“Era uma vez…”

Com essas palavras começam as narrativas que colorem a infância das crianças afortunadas que têm quem as ame e conte histórias. São a senha para a maravilha, o mágico, o desatar da imaginação. Quem conta percebe logo que o importante é a atenção com o ouvinte, que adora contos que já ouviu muitas vezes e exige fidelidade ao enredo que conhece; nenhum esquecimento ou encurtamento é perdoado.

Para os adultos é o momento de estar em contato com filhos, netos, sobrinhos, alunos; contato dedicado, sem interrupções ou distrações. Para as crianças é a hora de sonhar, com príncipes e princesas, fadas e feiticeiras, dragões e espadas mágicas; mais importante, é a hora de estar com adultos importantes para elas e os terem “só para si mesmas”, sem divisões.
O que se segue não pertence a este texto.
EIF2AK2 down-regulates the activity of EIF2S1 by phosphorylation.
  Evidence (PMID 31226023; Homo sapiens): Besides PERK, eIF2α can also be phosphorylated by three other kinases: heme-regulated inhibitor kinase (HRI), general control nonderepressible 2 (GCN2), and PKR. PKR is an interferon-stimulated gene (ISG) activated by binding of double-stranded RNA (dsRNA), a common intermediate during the replication of DNA and RNA viruses. Together, these four eIF2α kinases and their convergent downstream signaling pathways are known as the integrated stress response (ISR)

DDIT3 (DNA damage-inducible transcript 3 protein) up-regulates Apoptosis (phenotype) (indirect).
  Evidence (PMID 31226023; Homo sapiens): ATF4 also induces another bZIP protein C/EBP-homologous protein (CHOP), which is responsible for triggering apoptosis in cells under prolonged ER stress. ATF4 and CHOP further induce growth arrest and DNA damage–inducible protein 34 (GADD34),a regulatory subunit of protein phosphatase 1 (PP1) that dephosphorylates eIF2α. This negative feedback mechanism enables protein synthesis to resume after resolution of ER stress.

DDIT3 increases the expression of PPP1R15A by transcriptional regulation.
  Evidence (PMID 31226023; Homo sapiens): ATF4 also induces another bZIP protein C/EBP-homologous protein (CHOP), which is responsible for triggering apoptosis in cells under prolonged ER stress. ATF4 and CHOP further induce growth arrest and DNA damage–inducible protein 34 (GADD34),a regulatory subunit of protein phosphatase 1 (PP1) that dephosphorylates eIF2α. This negative feedback mechanism enables protein synthesis to resume after resolution of ER stress.

EIF2AK3 (Eukaryotic translation initiation factor 2-alpha kinase 3) up-regulates EIF2AK3 by phosphorylation at Tyr619 (NKVDDCNyAIKRIRL).
  Evidence (PMID 17998206; Homo sapiens): We show that perk is capable of autophosphorylating on tyrosine residues in vitro and in vivo. We further show that tyrosine 615, which is embedded in a highly conserved region of the kinase domain of perk, is essential for autocatalytic activity.

EIF2AK3 down-regulates the activity of EIF2S1 by phosphorylation at Ser52 (MILLSELsRRRIRSI).
  Evidence (PMID 31226023; Homo sapiens): Activated PERK phosphorylates the α subunit of eukaryotic initiation factor 2 (eIF2α), which inhibits the conversion of inactive GDP-bound eIF2α back to the active GTP-bound form, thereby suppressing translation initiation.
  Evidence (PMID 30070006; Homo sapiens): The integrated stress response is characterized by the phosphorylation of eukaryotic initiation factor-2α (eIF2α) on serine 51 by one out of four specific kinases (EIF2AK1 to 4)
  Evidence (PMID 25660019; Homo sapiens): We now demonstrate a major role for Rheb in inhibiting protein synthesis by enhancing the phosphorylation of eIF2α by protein kinase-like ER kinase (PERK).

EIF2AK3 up-regulates the quantity of PPP1R15A by transcriptional regulation.
  Evidence (PMID 11381086; Homo sapiens): GADD34 induction in the UPR was dependent on the activity of the ER stress–inducible eIF2α kinase PERK

EIF2AK3 down-regulates EIF2S1 by phosphorylation at Ser52 (MILLSELsRRRIRSI).
  Evidence (PMID 17998206; Homo sapiens): The endoplasmic reticulum (er)-resident protein kinase perk attenuates protein synthesis in response to er stress through the phosphorylation of translation initiation factor eif2_ at serine 51 / a modification that blocks initiation

40S cytosolic small ribosomal subunit (complex: RPS17, RPSA, RPS2, RPS4Y1, RPS3, RPS12, RPS19, RPS27, RPS9, RPS5, RPS10, RPS20, RPS3A, RPS7, RPS8, RPS15A, RPS16, RPS14, RPS23, RPS18, RPS29, RPS13, RPS11, RPS4X, RPS6, RPS15, RPS24, RPS25, RPS26, RPS28, FAU, RPS27A, RPS21, RPS27L, RPS4Y2) up-regulates Protein_synthesis (phenotype) (indirect).
  Evidence (PMID 25901680): Ribosomes are translational machineries that catalyse protein synthesis.

PPP1R15A (Protein phosphatase 1 regulatory subunit 15A) up-regulates the activity of PPP1CC by binding.
  Evidence (PMID 27629041; Homo sapiens): Dephosphorylation of eIF2α is central to ISR signal termination to restore protein synthesis and normal cell functioning 15. It is mediated by protein phosphatase 1 (PP1) complex that recruits a PP1 catalytic subunit (PP1c) and one of the two regulatory subunits. In mammals, phosphatase activity is regulated by either PPP1R15A (also known as growth arrest and DNA damage‐inducible protein, GADD34), which is induced as part of the ISR. the GADD34–PP1 complex acts as an important negative feedback loop to restore protein synthesis once the ER stress has been resolved, and as such aids in cell survival

PPP1R15A up-regulates PPP1CC by binding.
  Evidence (PMID 14718519; Homo sapiens): We found smad7 interacts with growth arrest and dna damage protein, gadd34, a regulatory subunit of the protein phosphatase 1 (pp1) holoenzyme, which subsequently recruits catalytic subunit of pp1 (pp1c) to dephosphorylate tbetari.

PPP1R15A up-regulates PPP1CC by relocalization.
  Evidence (PMID 14718519; Homo sapiens): We found smad7 interacts with growth arrest and dna damage protein, gadd34, a regulatory subunit of the protein phosphatase 1 (pp1) holoenzyme, which subsequently recruits catalytic subunit of pp1 (pp1c) to dephosphorylate t?RI.

EIF2S1 (Eukaryotic translation initiation factor 2 subunit 1) up-regulates Protein_synthesis (phenotype) (indirect).
  Evidence (PMID 31226023; Homo sapiens): Activated PERK phosphorylates the α subunit of eukaryotic initiation factor 2 (eIF2α), which inhibits the conversion of inactive GDP-bound eIF2α back to the active GTP-bound form, thereby suppressing translation initiation.The resulting global attenuation of protein synthesis reduces the ER protein influx and allows the ER to reprogram for preferential expression of UPR genes.
  Evidence (PMID 11381086; Homo sapiens): Translation initiation is inhibited in cells exposed to different stressful conditions. The phosphorylation of the α subunit of eukaryotic translation initiation factor 2 (eIF2α) plays an important role in this stereotyped response, and is mediated by distinct kinases that are activated by specific stress signals. When phosphorylated on serine 51, eIF2α binds to and inhibits the guanine nucleotide exchange factor, eIF2B. The latter is required for the formation of the eukaryotic translational preinitiation complexes, and its sequestration in an inactive complex with phosphorylated eIF2α inhibits the initiation step of protein synthesis.

EIF2S1 increases the expression of ATF4 by transcriptional regulation (indirect).
  Evidence (PMID 24714526; Homo sapiens): Reduction of globin inclusions and induction of ATF4 and HbF by the HRI-eIF2αP signaling provide strong bases for targeting this pathway for novel pharmaceutical therapy of hemoglobinopathy.

EIF2S1 down-regulates the quantity of ATF4 by transcriptional regulation.
  Evidence (PMID 27629041; Homo sapiens): ER stress, viral infection, and other cellular stress signals activate PERK, PKR, HRI, and GCN2 kinases that converge on phosphorylation of eIF2alpha, the core of ISR. This leads to global attenuation of Cap dependent translation while concomitantly initiates the preferential translation of ISR specific mRNAs, such as ATF4. ATF4 is the main effector of the ISR. eIF2alpha phosphorylation causes a reduction in global protein synthesis while allowing the translation of selected genes including activating transcription factor 4 (ATF4), aiding cell survival and recovery

JNK (protein family: MAPK8, MAPK9, MAPK10) up-regulates Apoptosis (phenotype) (indirect).
  Evidence (PMID 18931691; Homo sapiens): JNKs activate apoptotic signaling by the upregulation pro-apoptotic genes via the transactivation of specific transcription factors or by directly modulating the activities of mitochondrial pro- and anti-apoptotic proteins through distinct phosphorylation events.

Unfolded_Proteins (stimulus) up-regulates ERN1 (indirect).
  Evidence (PMID 31226023; Homo sapiens): Besides being activated like PERK via dissociation of GRP78, IRE1 is also activated by direct binding of the unfolded protein to its N-terminal luminal domain

Unfolded_Proteins (stimulus) down-regulates HSPA5 (indirect).
  Evidence (PMID 31226023; Homo sapiens): In the stressed ER, protein chaperone GRP78 binds to unfolded proteins and dissociates from the luminal domain of PERK, leading to oligomerization and activation of PERK by autophosphorylation.

ATF4 (Cyclic AMP-dependent transcription factor ATF-4) represses the expression of HSPA5 by transcriptional regulation (indirect).
  Evidence (PMID 16205636; Homo sapiens): Suppression of ATF4 expression by small interfering RNA (siRNA) partially inhibited the celecoxib-dependent upregulation of GRP78.

ATF4 increases the expression of DDIT3 by transcriptional regulation.
  Evidence (PMID 31226023; Homo sapiens): ATF4 also induces another bZIP protein C/EBP-homologous protein (CHOP), which is responsible for triggering apoptosis in cells under prolonged ER stress. ATF4 and CHOP further induce growth arrest and DNA damage–inducible protein 34 (GADD34),a regulatory subunit of protein phosphatase 1 (PP1) that dephosphorylates eIF2α. This negative feedback mechanism enables protein synthesis to resume after resolution of ER stress.

ATF4 increases the expression of PPP1R15A by transcriptional regulation.
  Evidence (PMID 31226023; Homo sapiens): ATF4 also induces another bZIP protein C/EBP-homologous protein (CHOP), which is responsible for triggering apoptosis in cells under prolonged ER stress. ATF4 and CHOP further induce growth arrest and DNA damage–inducible protein 34 (GADD34),a regulatory subunit of protein phosphatase 1 (PP1) that dephosphorylates eIF2α. This negative feedback mechanism enables protein synthesis to resume after resolution of ER stress.

PPP1CC (Serine/threonine-protein phosphatase PP1-gamma catalytic subunit) up-regulates the activity of EIF2S1 by dephosphorylation.
  Evidence (PMID 27629041; Homo sapiens): Dephosphorylation of eIF2α is central to ISR signal termination to restore protein synthesis and normal cell functioning. It is mediated by protein phosphatase 1 (PP1) complex that recruits a PP1 catalytic subunit (PP1c) and one of the two regulatory subunits. In mammals, phosphatase activity is regulated by either PPP1R15A (also known as growth arrest and DNA damage‐inducible protein, GADD34), which is induced as part of the ISR. the GADD34–PP1 complex acts as an important negative feedback loop to restore protein synthesis once the ER stress has been resolved, and as such aids in cell survival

É questão aberta para quem esses momentos são mais prazerosos, se ouvir histórias ou contá-las, provavelmente as duas partes ganham. E como prêmio extra, quando crianças convivem com quem lê para elas quase sempre se tornam boas leitoras. 

Contos de fada, dentro de sua estrutura mais comum: estabilidade + problema + solução = nova estabilidade, são fundamentais para que sejam percebidas e controladas uma série de ansiedades das crianças. São, por isso, extremamente benéficos para o desenvolvimento psíquico, principalmente quando tratam de temas que podem ocorrer no processo de amadurecimento, tais  como pessoas mal intencionadas que podem cruzar seus caminhos, a perda dos pais, estar sozinha para fazer frente a certos perigos.

Enfrentar esses problemas de forma simples por meio dos personagens possibilita à criança o entendimento da situação de forma mais ampla, entendendo as angústias e forma de resolvê-las. Tais histórias são também essenciais no processos de aquisição e desenvolvimento da linguagem, o universo ficcional revela a cultura e os valores sociais do mundo em que habita, e são comuns a todas as crianças, independente de faixa etária ou econômica. Enriquecem a vida, estimulam a imaginação, aumentam a afetividade, pois a mensagem de que a luta contra dificuldades graves é inevitável, mas que lutar contra todos os obstáculos levará à vitória, desenvolve a autoconfiança e mesmo a autoestima.

Uma área de ilusão paralela ao mundo real é indispensável mesmo aos adultos – filmes de ficção, de grandes heróis, cenários onde o bem vence o mal e todos são mais solidários, são apreciados em todas as faixas etárias – realizam a transição entre o consciente e o inconsciente, gerando equilíbrio individual.

Crianças cujos pais contaram ou leram muitas histórias costumam desenvolver melhor a linguagem, e os processos envolvidos nesse percurso são relatados por muitos pesquisadores, parecendo claro que qualquer organismo precisa do suporte de outros de sua espécie, e que o conhecimento se constrói socialmente. É a interação com o outro que estimula e torna ativo: perceber, assimilar, gerar perguntas, vem da convivência com o grupo social; o pensamento se expressa por palavras, e o diálogo é a verdadeira base do conhecimento. Linguagem assim não é apenas expressão, mas também o produto da interação social de quem fala com quem fala. Dominar o idioma natal implica em melhor inter-relacionamento, mais sucesso escolar e menor envolvimento em conflitos gerados por falta de compreensão do outro.

Mesmo toda a tecnologia em que estamos imersos não destruiu o interesse de uma criança no seu universo interior, para amadurecer ela continua precisando conhecer a si mesma e controlar seus medos, aumentar a imaginação e ampliar criatividade.

Todas gostam do mistério, e mesmo do sentimento do medo: vivenciá-lo no “faz-de-conta” permite adquirir algumas ferramentas para dominá-lo na rotina do dia a dia. Professores agradecem, e muito, aos pais ou tutores que frequentemente contam histórias.

 

Wanda Camargo – educadora e assessora da presidência do Complexo de Ensino Superior do Brasil – UniBrasil.